» **AIM OF THE TASK**
Please set the lines down again exactly, from the top of the entries through the line that contains "3) (3R)-3-Hydroxybutanoyl-[acyl-carrier protein]".

*** AVAILABLE RECORDS ***

Fatty acid biosynthesis, elongation (module M00083, complete in this genome):
1) Acetyl-[acyl-carrier protein] + Malonyl-[acyl-carrier protein] => Acetoacetyl-[acp]. Acetyl-[acyl-carrier protein] + Malonyl-[acyl-carrier protein] <=> Acetoacetyl-[acp] + CO2 + Acyl-carrier protein (R04355, EC 2.3.1.179). Catalysed by 3-oxoacyl-[acyl-carrier-protein] synthase II: fabF (GTNG_0685).
2) Acetoacetyl-[acp] => (3R)-3-Hydroxybutanoyl-[acyl-carrier protein]. (3R)-3-Hydroxybutanoyl-[acyl-carrier protein] + NADP+ <=> Acetoacetyl-[acp] + NADPH + H+ (R04533, EC 1.1.1.100). Catalysed by 3-oxoacyl-[acyl-carrier protein] reductase: GTNG_0292, GTNG_0888, fabG (GTNG_1043), GTNG_1143, GTNG_1504, GTNG_2035, GTNG_2678.
3) (3R)-3-Hydroxybutanoyl-[acyl-carrier protein] => But-2-enoyl-[acyl-carrier protein]. (3R)-3-Hydroxybutanoyl-[acyl-carrier protein] <=> But-2-enoyl-[acyl-carrier protein] + H2O (R04428, EC 4.2.1.59). Catalysed by 3-hydroxyacyl-[acyl-carrier-protein] dehydratase: fabA (GTNG_3271).
4) But-2-enoyl-[acyl-carrier protein] => Butyryl-[acp]. Butyryl-[acp] + NAD+ <=> But-2-enoyl-[acyl-carrier protein] + NADH + H+ (R04429, EC 1.3.1.9). Catalysed by enoyl-[acyl-carrier protein] reductase I: fabL (GTNG_0714); enoyl-[acyl-carrier protein] reductase II: GTNG_1917. Alternatively: Butyryl-[acp] + NADP+ <=> But-2-enoyl-[acyl-carrier protein] + NADPH + H+ (R04430, EC 1.3.1.10, 1.3.1.104). Catalysed by enoyl-[acyl-carrier protein] reductase I: fabL; enoyl-[acyl-carrier protein] reductase III: fabI (GTNG_0470).
5) Butyryl-[acp] + Malonyl-[acyl-carrier protein] => 3-Oxohexanoyl-[acp]. Butyryl-[acp] + Malonyl-[acyl-carrier protein] <=> 3-Oxohexanoyl-[acp] + CO2 + Acyl-carrier protein (R04952, EC 2.3.1.179). Catalysed by 3-oxoacyl-[acyl-carrier-protein] synthase II: fabF.
6) 3-Oxohexanoyl-[acp] => (3R)-3-Hydroxyhexanoyl-[acyl-carrier protein]. (3R)-3-Hydroxyhexanoyl-[acyl-carrier protein] + NADP+ <=> 3-Oxohexanoyl-[acp] + NADPH + H+ (R04953, EC 1.1.1.100). Catalysed by 3-oxoacyl-[acyl-carrier protein] reductase: GTNG_0292, GTNG_0888, fabG, GTNG_1143, GTNG_1504, GTNG_2035, GTNG_2678.
7) (3R)-3-Hydroxyhexanoyl-[acyl-carrier protein] => trans-Hex-2-enoyl-[acp]. (3R)-3-Hydroxyhexanoyl-[acyl-carrier protein] <=> trans-Hex-2-enoyl-[acp] + H2O (R04954, EC 4.2.1.59). Catalysed by 3-hydroxyacyl-[acyl-carrier-protein] dehydratase: fabA.
8) trans-Hex-2-enoyl-[acp] => Hexanoyl-[acp]. Hexanoyl-[acp] + NAD+ <=> trans-Hex-2-enoyl-[acp] + NADH + H+ (R04955, EC 1.3.1.9). Catalysed by enoyl-[acyl-carrier protein] reductase I: fabL; enoyl-[acyl-carrier protein] reductase II: GTNG_1917. Alternatively: Hexanoyl-[acp] + NADP+ <=> trans-Hex-2-enoyl-[acp] + NADPH + H+ (R04956, EC 1.3.1.10, 1.3.1.104). Catalysed by enoyl-[acyl-carrier protein] reductase I: fabL; enoyl-[acyl-carrier protein] reductase III: fabI.
9) Hexanoyl-[acp] + Malonyl-[acyl-carrier protein] => 3-Oxooctanoyl-[acp]. Hexanoyl-[acp] + Malonyl-[acyl-carrier protein] <=> 3-Oxooctanoyl-[acp] + CO2 + Acyl-carrier protein (R04957, EC 2.3.1.179). Catalysed by 3-oxoacyl-[acyl-carrier-protein] synthase II: fabF.
10) 3-Oxooctanoyl-[acp] => (3R)-3-Hydroxyoctanoyl-[acyl-carrier protein]. (3R)-3-Hydroxyoctanoyl-[acyl-carrier protein] + NADP+ <=> 3-Oxooctanoyl-[acp] + NADPH + H+ (R04536, EC 1.1.1.100). Catalysed by 3-oxoacyl-[acyl-carrier protein] reductase: GTNG_0292, GTNG_0888, fabG, GTNG_1143, GTNG_1504, GTNG_2035, GTNG_2678.
11) (3R)-3-Hydroxyoctanoyl-[acyl-carrier protein] => trans-Oct-2-enoyl-[acp]. (3R)-3-Hydroxyoctanoyl-[acyl-carrier protein] <=> trans-Oct-2-enoyl-[acp] + H2O (R04537, EC 4.2.1.59). Catalysed by 3-hydroxyacyl-[acyl-carrier-protein] dehydratase: fabA.
12) trans-Oct-2-enoyl-[acp] => Octanoyl-[acp]. Octanoyl-[acp] + NAD+ <=> trans-Oct-2-enoyl-[acp] + NADH + H+ (R04958, EC 1.3.1.9). Catalysed by enoyl-[acyl-carrier protein] reductase I: fabL; enoyl-[acyl-carrier protein] reductase II: GTNG_1917. Alternatively: Octanoyl-[acp] + NADP+ <=> trans-Oct-2-enoyl-[acp] + NADPH + H+ (R04959, EC 1.3.1.10, 1.3.1.104). Catalysed by enoyl-[acyl-carrier protein] reductase I: fabL; enoyl-[acyl-carrier protein] reductase III: fabI.
13) Octanoyl-[acp] + Malonyl-[acyl-carrier protein] => 3-Oxodecanoyl-[acp]. Octanoyl-[acp] + Malonyl-[acyl-carrier protein] <=> 3-Oxodecanoyl-[acp] + CO2 + Acyl-carrier protein (R04960, EC 2.3.1.179). Catalysed by 3-oxoacyl-[acyl-carrier-protein] synthase II: fabF.
14) 3-Oxodecanoyl-[acp] => (3R)-3-Hydroxydecanoyl-[acyl-carrier protein]. (3R)-3-Hydroxydecanoyl-[acyl-carrier protein] + NADP+ <=> 3-Oxodecanoyl-[acp] + NADPH (R04534, EC 1.1.1.100). Catalysed by 3-oxoacyl-[acyl-carrier protein] reductase: GTNG_0292, GTNG_0888, fabG, GTNG_1143, GTNG_1504, GTNG_2035, GTNG_2678.
15) (3R)-3-Hydroxydecanoyl-[acyl-carrier protein] => trans-Dec-2-enoyl-[acp]. (3R)-3-Hydroxydecanoyl-[acyl-carrier protein] <=> trans-Dec-2-enoyl-[acp] + H2O (R04535, EC 4.2.1.59). Catalysed by 3-hydroxyacyl-[acyl-carrier-protein] dehydratase: fabA.
16) trans-Dec-2-enoyl-[acp] => Decanoyl-[acp]. Decanoyl-[acp] + NAD+ <=> trans-Dec-2-enoyl-[acp] + NADH + H+ (R04961, EC 1.3.1.9). Catalysed by enoyl-[acyl-carrier protein] reductase I: fabL; enoyl-[acyl-carrier protein] reductase II: GTNG_1917. Alternatively: Decanoyl-[acp] + NADP+ <=> trans-Dec-2-enoyl-[acp] + NADPH + H+ (R04962, EC 1.3.1.10, 1.3.1.104). Catalysed by enoyl-[acyl-carrier protein] reductase I: fabL; enoyl-[acyl-carrier protein] reductase III: fabI.
17) Decanoyl-[acp] + Malonyl-[acyl-carrier protein] => 3-Oxododecanoyl-[acp]. Decanoyl-[acp] + Malonyl-[acyl-carrier protein] <=> 3-Oxododecanoyl-[acp] + CO2 + Acyl-carrier protein (R04963, EC 2.3.1.179). Catalysed by 3-oxoacyl-[acyl-carrier-protein] synthase II: fabF.
18) 3-Oxododecanoyl-[acp] => (3R)-3-Hydroxydodecanoyl-[acyl-carrier protein]. (3R)-3-Hydroxydodecanoyl-[acyl-carrier protein] + NADP+ <=> 3-Oxododecanoyl-[acp] + NADPH + H+ (R04964, EC 1.1.1.100). Catalysed by 3-oxoacyl-[acyl-carrier protein] reductase: GTNG_0292, GTNG_0888, fabG, GTNG_1143, GTNG_1504, GTNG_2035, GTNG_2678.
19) (3R)-3-Hydroxydodecanoyl-[acyl-carrier protein] => trans-Dodec-2-enoyl-[acp]. (3R)-3-Hydroxydodecanoyl-[acyl-carrier protein] <=> trans-Dodec-2-enoyl-[acp] + H2O (R04965, EC 4.2.1.59). Catalysed by 3-hydroxyacyl-[acyl-carrier-protein] dehydratase: fabA.
20) trans-Dodec-2-enoyl-[acp] => Dodecanoyl-[acyl-carrier protein]. Dodecanoyl-[acyl-carrier protein] + NAD+ <=> trans-Dodec-2-enoyl-[acp] + NADH + H+ (R04724, EC 1.3.1.9). Catalysed by enoyl-[acyl-carrier protein] reductase I: fabL; enoyl-[acyl-carrier protein] reductase II: GTNG_1917. Alternatively: Dodecanoyl-[acyl-carrier protein] + NADP+ <=> trans-Dodec-2-enoyl-[acp] + NADPH + H+ (R04725, EC 1.3.1.10, 1.3.1.104). Catalysed by enoyl-[acyl-carrier protein] reductase I: fabL; enoyl-[acyl-carrier protein] reductase III: fabI.
21) Dodecanoyl-[acyl-carrier protein] + Malonyl-[acyl-carrier protein] => 3-Oxotetradecanoyl-[acp]. Dodecanoyl-[acyl-carrier protein] + Malonyl-[acyl-carrier protein] <=> 3-Oxotetradecanoyl-[acp] + CO2 + Acyl-carrier protein (R04726, EC 2.3.1.179). Catalysed by 3-oxoacyl-[acyl-carrier-protein] synthase II: fabF.
22) 3-Oxotetradecanoyl-[acp] => (3R)-3-Hydroxytetradecanoyl-[acyl-carrier protein]. (3R)-3-Hydroxytetradecanoyl-[acyl-carrier protein] + NADP+ <=> 3-Oxotetradecanoyl-[acp] + NADPH + H+ (R04566, EC 1.1.1.100). Catalysed by 3-oxoacyl-[acyl-carrier protein] reductase: GTNG_0292, GTNG_0888, fabG, GTNG_1143, GTNG_1504, GTNG_2035, GTNG_2678.
23) (3R)-3-Hydroxytetradecanoyl-[acyl-carrier protein] => trans-Tetradec-2-enoyl-[acp]. (3R)-3-Hydroxytetradecanoyl-[acyl-carrier protein] <=> trans-Tetradec-2-enoyl-[acp] + H2O (R04568, EC 4.2.1.59). Catalysed by 3-hydroxyacyl-[acyl-carrier-protein] dehydratase: fabA.
24) trans-Tetradec-2-enoyl-[acp] => Tetradecanoyl-[acp]. Tetradecanoyl-[acp] + NAD+ <=> trans-Tetradec-2-enoyl-[acp] + NADH + H+ (R04966, EC 1.3.1.9). Catalysed by enoyl-[acyl-carrier protein] reductase I: fabL; enoyl-[acyl-carrier protein] reductase II: GTNG_1917. Alternatively: Tetradecanoyl-[acp] + NADP+ <=> trans-Tetradec-2-enoyl-[acp] + NADPH + H+ (R04967, EC 1.3.1.10, 1.3.1.104). Catalysed by enoyl-[acyl-carrier protein] reductase I: fabL; enoyl-[acyl-carrier protein] reductase III: fabI.
25) Tetradecanoyl-[acp] + Malonyl-[acyl-carrier protein] => 3-Oxohexadecanoyl-[acp]. Tetradecanoyl-[acp] + Malonyl-[acyl-carrier protein] <=> 3-Oxohexadecanoyl-[acp] + CO2 + Acyl-carrier protein (R04968, EC 2.3.1.179). Catalysed by 3-oxoacyl-[acyl-carrier-protein] synthase II: fabF.
26) 3-Oxohexadecanoyl-[acp] => (3R)-3-Hydroxypalmitoyl-[acyl-carrier protein]. (3R)-3-Hydroxypalmitoyl-[acyl-carrier protein] + NADP+ <=> 3-Oxohexadecanoyl-[acp] + NADPH + H+ (R04543, EC 1.1.1.100). Catalysed by 3-oxoacyl-[acyl-carrier protein] reductase: GTNG_0292, GTNG_0888, fabG, GTNG_1143, GTNG_1504, GTNG_2035, GTNG_2678.
27) (3R)-3-Hydroxypalmitoyl-[acyl-carrier protein] => trans-Hexadec-2-enoyl-[acp]. (3R)-3-Hydroxypalmitoyl-[acyl-carrier protein] <=> trans-Hexadec-2-enoyl-[acp] + H2O (R04544, EC 4.2.1.59). Catalysed by 3-hydroxyacyl-[acyl-carrier-protein] dehydratase: fabA.
28) trans-Hexadec-2-enoyl-[acp] => Hexadecanoyl-[acp]. Hexadecanoyl-[acp] + NAD+ <=> trans-Hexadec-2-enoyl-[acp] + NADH + H+ (R04969, EC 1.3.1.9). Catalysed by enoyl-[acyl-carrier protein] reductase I: fabL; enoyl-[acyl-carrier protein] reductase II: GTNG_1917. Alternatively: Hexadecanoyl-[acp] + NADP+ <=> trans-Hexadec-2-enoyl-[acp] + NADPH + H+ (R04970, EC 1.3.1.10, 1.3.1.104). Catalysed by enoyl-[acyl-carrier protein] reductase I: fabL; enoyl-[acyl-carrier protein] reductase III: fabI.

***

» **OUTPUT OF THE TASK**
Fatty acid biosynthesis, elongation (module M00083, complete in this genome):
1) Acetyl-[acyl-carrier protein] + Malonyl-[acyl-carrier protein] => Acetoacetyl-[acp]. Acetyl-[acyl-carrier protein] + Malonyl-[acyl-carrier protein] <=> Acetoacetyl-[acp] + CO2 + Acyl-carrier protein (R04355, EC 2.3.1.179). Catalysed by 3-oxoacyl-[acyl-carrier-protein] synthase II: fabF (GTNG_0685).
2) Acetoacetyl-[acp] => (3R)-3-Hydroxybutanoyl-[acyl-carrier protein]. (3R)-3-Hydroxybutanoyl-[acyl-carrier protein] + NADP+ <=> Acetoacetyl-[acp] + NADPH + H+ (R04533, EC 1.1.1.100). Catalysed by 3-oxoacyl-[acyl-carrier protein] reductase: GTNG_0292, GTNG_0888, fabG (GTNG_1043), GTNG_1143, GTNG_1504, GTNG_2035, GTNG_2678.
3) (3R)-3-Hydroxybutanoyl-[acyl-carrier protein] => But-2-enoyl-[acyl-carrier protein]. (3R)-3-Hydroxybutanoyl-[acyl-carrier protein] <=> But-2-enoyl-[acyl-carrier protein] + H2O (R04428, EC 4.2.1.59). Catalysed by 3-hydroxyacyl-[acyl-carrier-protein] dehydratase: fabA (GTNG_3271).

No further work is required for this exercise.